■2019年行政書士試験・憲法第2問

行政書士合格講座2019年行政書士試験の問題解説>2019年行政書士試験・憲法第2問

このサイトについて・プライバシーポリシー 憲法学の窓・公務員試験対策室 Site Map

■法の下の平等(2019−4)

家族・婚姻に関する次の記述のうち、最高裁判所の判例に照らし、妥当なものはどれか。

1) 嫡出でない子の法定相続分を嫡出子の2分の1とする民法の規定は、当該規定が補充的に機能する規定であることから本来は立法裁量が広く認められる事柄であるが、法律婚の保護という立法目的に照らすと著しく不合理であり、憲法に違反する。

2) 国籍法が血統主義を採用することには合理性があるが、日本国民との法律上の親子関係の存否に加え、日本との密接な結びつきの指標として一定の要件を設け、これを満たす場合に限り出生後の国籍取得を認めるとする立法目的には、合理的な根拠がないため不合理な差別に当たる。

3) 出生届に嫡出子または嫡出でない子の別を記載すべきものとする戸籍法の規定は、嫡出でない子について嫡出子との関係で不合理な差別的取扱いを定めたものであり、憲法に違反する。

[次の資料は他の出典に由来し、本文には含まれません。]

Pathway: Lysine biosynthesis - Mycobacterium tuberculosis KZN 4207
KEGG pathway mtk00300
Organism: Mycobacterium tuberculosis KZN 4207 (Prokaryotes > Bacteria > Actinomycetota > Mycobacterium)
Class: Metabolism > Amino acid metabolism

[Lysine biosynthesis, succinyl-DAP pathway, aspartate => lysine (module M00016, complete in this genome)]
1) L-Aspartate => 4-Phospho-L-aspartate. ATP + L-Aspartate <=> ADP + 4-Phospho-L-aspartate (R00480, EC 2.7.2.4). Catalysed by aspartate kinase: TBSG_03777.
2) 4-Phospho-L-aspartate => L-Aspartate 4-semialdehyde. L-Aspartate 4-semialdehyde + Orthophosphate + NADP+ <=> 4-Phospho-L-aspartate + NADPH + H+ (R02291, EC 1.2.1.11). Catalysed by aspartate-semialdehyde dehydrogenase: TBSG_03776.
3) L-Aspartate 4-semialdehyde => (2S,4S)-4-Hydroxy-2,3,4,5-tetrahydrodipicolinate. L-Aspartate 4-semialdehyde + Pyruvate <=> (2S,4S)-4-Hydroxy-2,3,4,5-tetrahydrodipicolinate + H2O (R10147, EC 4.3.3.7). Catalysed by 4-hydroxy-tetrahydrodipicolinate synthase: TBSG_01232.
4) (2S,4S)-4-Hydroxy-2,3,4,5-tetrahydrodipicolinate => 2,3,4,5-Tetrahydrodipicolinate. 2,3,4,5-Tetrahydrodipicolinate + NAD+ + H2O <=> (2S,4S)-4-Hydroxy-2,3,4,5-tetrahydrodipicolinate + NADH + H+ (R04198, EC 1.17.1.8). Catalysed by 4-hydroxy-tetrahydrodipicolinate reductase: TBSG_01211. Alternatively: 2,3,4,5-Tetrahydrodipicolinate + NADP+ + H2O <=> (2S,4S)-4-Hydroxy-2,3,4,5-tetrahydrodipicolinate + NADPH + H+ (R04199, EC 1.17.1.8). Catalysed by 4-hydroxy-tetrahydrodipicolinate reductase: TBSG_01211.
5) 2,3,4,5-Tetrahydrodipicolinate => N-Succinyl-2-L-amino-6-oxoheptanedioate. Succinyl-CoA + 2,3,4,5-Tetrahydrodipicolinate + H2O <=> CoA + N-Succinyl-2-L-amino-6-oxoheptanedioate (R04365, EC 2.3.1.117). Catalysed by 2,3,4,5-tetrahydropyridine-2,6-dicarboxylate N-succinyltransferase: TBSG_02795.
6) N-Succinyl-2-L-amino-6-oxoheptanedioate <=> N-Succinyl-LL-2,6-diaminoheptanedioate. N-Succinyl-LL-2,6-diaminoheptanedioate + 2-Oxoglutarate <=> N-Succinyl-2-L-amino-6-oxoheptanedioate + L-Glutamate (R04475, EC 2.6.1.17). Catalysed by acetylornithine/N-succinyldiaminopimelate aminotransferase: TBSG_02350; N-succinyldiaminopimelate aminotransferase: TBSG_03152.
7) N-Succinyl-LL-2,6-diaminoheptanedioate => LL-2,6-Diaminoheptanedioate. N-Succinyl-LL-2,6-diaminoheptanedioate + H2O <=> Succinate + LL-2,6-Diaminoheptanedioate (R02734, EC 3.5.1.18). Catalysed by succinyl-diaminopimelate desuccinylase: TBSG_02794.
8) LL-2,6-Diaminoheptanedioate <=> meso-2,6-Diaminoheptanedioate (R02735, EC 5.1.1.7). Catalysed by diaminopimelate epimerase: TBSG_01260.
9) meso-2,6-Diaminoheptanedioate => L-Lysine. meso-2,6-Diaminoheptanedioate <=> L-Lysine + CO2 (R00451, EC 4.1.1.20). Catalysed by diaminopimelate decarboxylase: TBSG_02701.

[Further reactions]
meso-2,6-Diaminoheptanedioate => UDP-N-acetylmuramoyl-L-alanyl-gamma-D-glutamyl-meso-2,6-diaminopimelate. ATP + UDP-N-acetylmuramoyl-L-alanyl-D-glutamate + meso-2,6-Diaminoheptanedioate <=> ADP + Orthophosphate + UDP-N-acetylmuramoyl-L-alanyl-gamma-D-glutamyl-meso-2,6-diaminopimelate (R02788, EC 6.3.2.13). Catalysed by UDP-N-acetylmuramoyl-L-alanyl-D-glutamate--2,6-diaminopimelate ligase: TBSG_01834.
UDP-N-acetylmuramoyl-L-alanyl-gamma-D-glutamyl-meso-2,6-diaminopimelate => UDP-N-acetylmuramoyl-L-alanyl-D-glutamyl-6-carboxy-L-lysyl-D-alanyl-D-alanine. ATP + UDP-N-acetylmuramoyl-L-alanyl-gamma-D-glutamyl-meso-2,6-diaminopimelate + D-Alanyl-D-alanine <=> ADP + Orthophosphate + UDP-N-acetylmuramoyl-L-alanyl-D-glutamyl-6-carboxy-L-lysyl-D-alanyl-D-alanine (R04617, EC 6.3.2.10). Catalysed by UDP-N-acetylmuramoyl-tripeptide--D-alanyl-D-alanine ligase: TBSG_01835.
L-Homoserine <=> L-Aspartate 4-semialdehyde. L-Homoserine + NAD+ <=> L-Aspartate 4-semialdehyde + NADH + H+ (R01773, EC 1.1.1.3). Catalysed by homoserine dehydrogenase: TBSG_02700.
L-Homoserine <=> L-Aspartate 4-semialdehyde. L-Homoserine + NADP+ <=> L-Aspartate 4-semialdehyde + NADPH + H+ (R01775, EC 1.1.1.3). Catalysed by homoserine dehydrogenase: TBSG_02700.

[Compounds on the map]
Acetyl-CoA; 2-Oxoglutarate; L-Lysine; L-Aspartate; L-Homoserine; 2-Oxoadipate; L-Aspartate 4-semialdehyde; N6-(L-1,3-Dicarboxypropyl)-L-lysine; LL-2,6-Diaminoheptanedioate; meso-2,6-Diaminoheptanedioate; L-2-Aminoadipate; (R)-2-Hydroxybutane-1,2,4-tricarboxylate; 4-Phospho-L-aspartate; L-2-Amino-6-oxoheptanedioate; 2,3,4,5-Tetrahydrodipicolinate; (Z)-But-1-ene-1,2,4-tricarboxylate; L-2-Aminoadipate 6-semialdehyde; N6-Acetyl-LL-2,6-diaminoheptanedioate; N-Succinyl-LL-2,6-diaminoheptanedioate; N-Succinyl-2-L-amino-6-oxoheptanedioate; UDP-N-acetylmuramoyl-L-alanyl-gamma-D-glutamyl-meso-2,6-diaminopimelate; UDP-N-acetylmuramoyl-L-alanyl-D-glutamyl-6-carboxy-L-lysyl-D-alanyl-D-alanine; alpha-Aminoadipoyl-S-acyl enzyme; N-Acetyl-L-2-amino-6-oxopimelate; L-2-Aminoadipate adenylate; Homoisocitrate; L-Pyrrolysine; LysW-gamma-L-alpha-aminoadipate; LysW-gamma-L-alpha-aminoadipyl 6-phosphate; LysW-gamma-L-alpha-aminoadipate 6-semialdehyde; LysW-gamma-L-lysine; (2S,4S)-4-Hydroxy-2,3,4,5-tetrahydrodipicolinate; (2R,3R)-3-Methylornithine; (2R,3R)-3-Methylornithinyl-N6-lysine; (2R,3R)-3-Methylglutamyl-5-semialdehyde-N6-lysine

[Modules complete in this genome]
Lysine biosynthesis, succinyl-DAP pathway, aspartate => lysine (M00016)

[Related pathways]
Glycolysis / Gluconeogenesis; Citrate cycle (TCA cycle); Alanine, aspartate and glutamate metabolism; Glycine, serine and threonine metabolism; Lysine degradation; Peptidoglycan biosynthesis; Pyruvate metabolism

4) 厳密に父性の推定が重複することを回避するための期間(100日)を超えて女性の再婚を禁止する民法の規定は、婚姻および家族に関する事項について国会に認められる合理的な立法裁量の範囲を超え、憲法に違反するに至った。

5) 夫婦となろうとする者の間の個々の協議の結果として夫の氏を選択する夫婦が圧倒的多数を占める状況は実質的に法の下の平等に違反する状態といいうるが、婚姻前の氏の通称使用が広く定着していることからすると、直ちに違憲とまではいえない。

■解説

【難易度】やや難しい。

1) 誤り。民法900条4号但書前段の合理性は、個人の尊厳と法の下の平等に照らし、非嫡出子の権利が不当に侵害されているかどうか観点から判断されるべきとし、法律婚の定着という事実はこの法律問題の結論に直ちに結びつかないとしたのが判例である。そして最高裁は、平成13年7月段階で民法900条4号但書の合理性は失われていたとし、憲法14条1項に反するとした(最大判平成25年9月4日)。民法900条4号但書前段はこの判決を受けて、同年12月の改正で削除となった。なお法律婚の強調はむしろ民法900条4号但書前段を合憲とすることになろう(旧判例〔最大決平成7年7月5日〕)。芦部信喜(高橋和之補訂)『憲法』第5版(2011年、有斐閣)136頁、佐藤幸治『日本国憲法論』(2011年、成文堂)211頁。

2) 誤り。判例はここで言う立法目的自体の合理性は肯定している(最大判平成20年6月4日)。前掲芦部137頁、佐藤107−108頁。

3) 誤り。判例は、法律婚主義と戸籍事務処理上の便宜という点を理由に、ここで言う戸籍法の規定(49条2項1号)の合理性を肯定した(最判平成25年9月26日)。

4) 正しい。最大判平成27年12月16日。この判決にそうべく判決の翌年民法733条は改正された。

5) 誤り。民法750条は、文言上性別に基づく法的な差別取扱を規定している訳でなく、「個々の協議の結果として夫の氏を選択する夫婦が圧倒的多数を占める状況」が認められるとしても、それは同条の規定のあり方自体から生じたわけではないとして、民法750条は憲法14条1項に反しないとしたのが判例である(最大判平成27年12月16日)。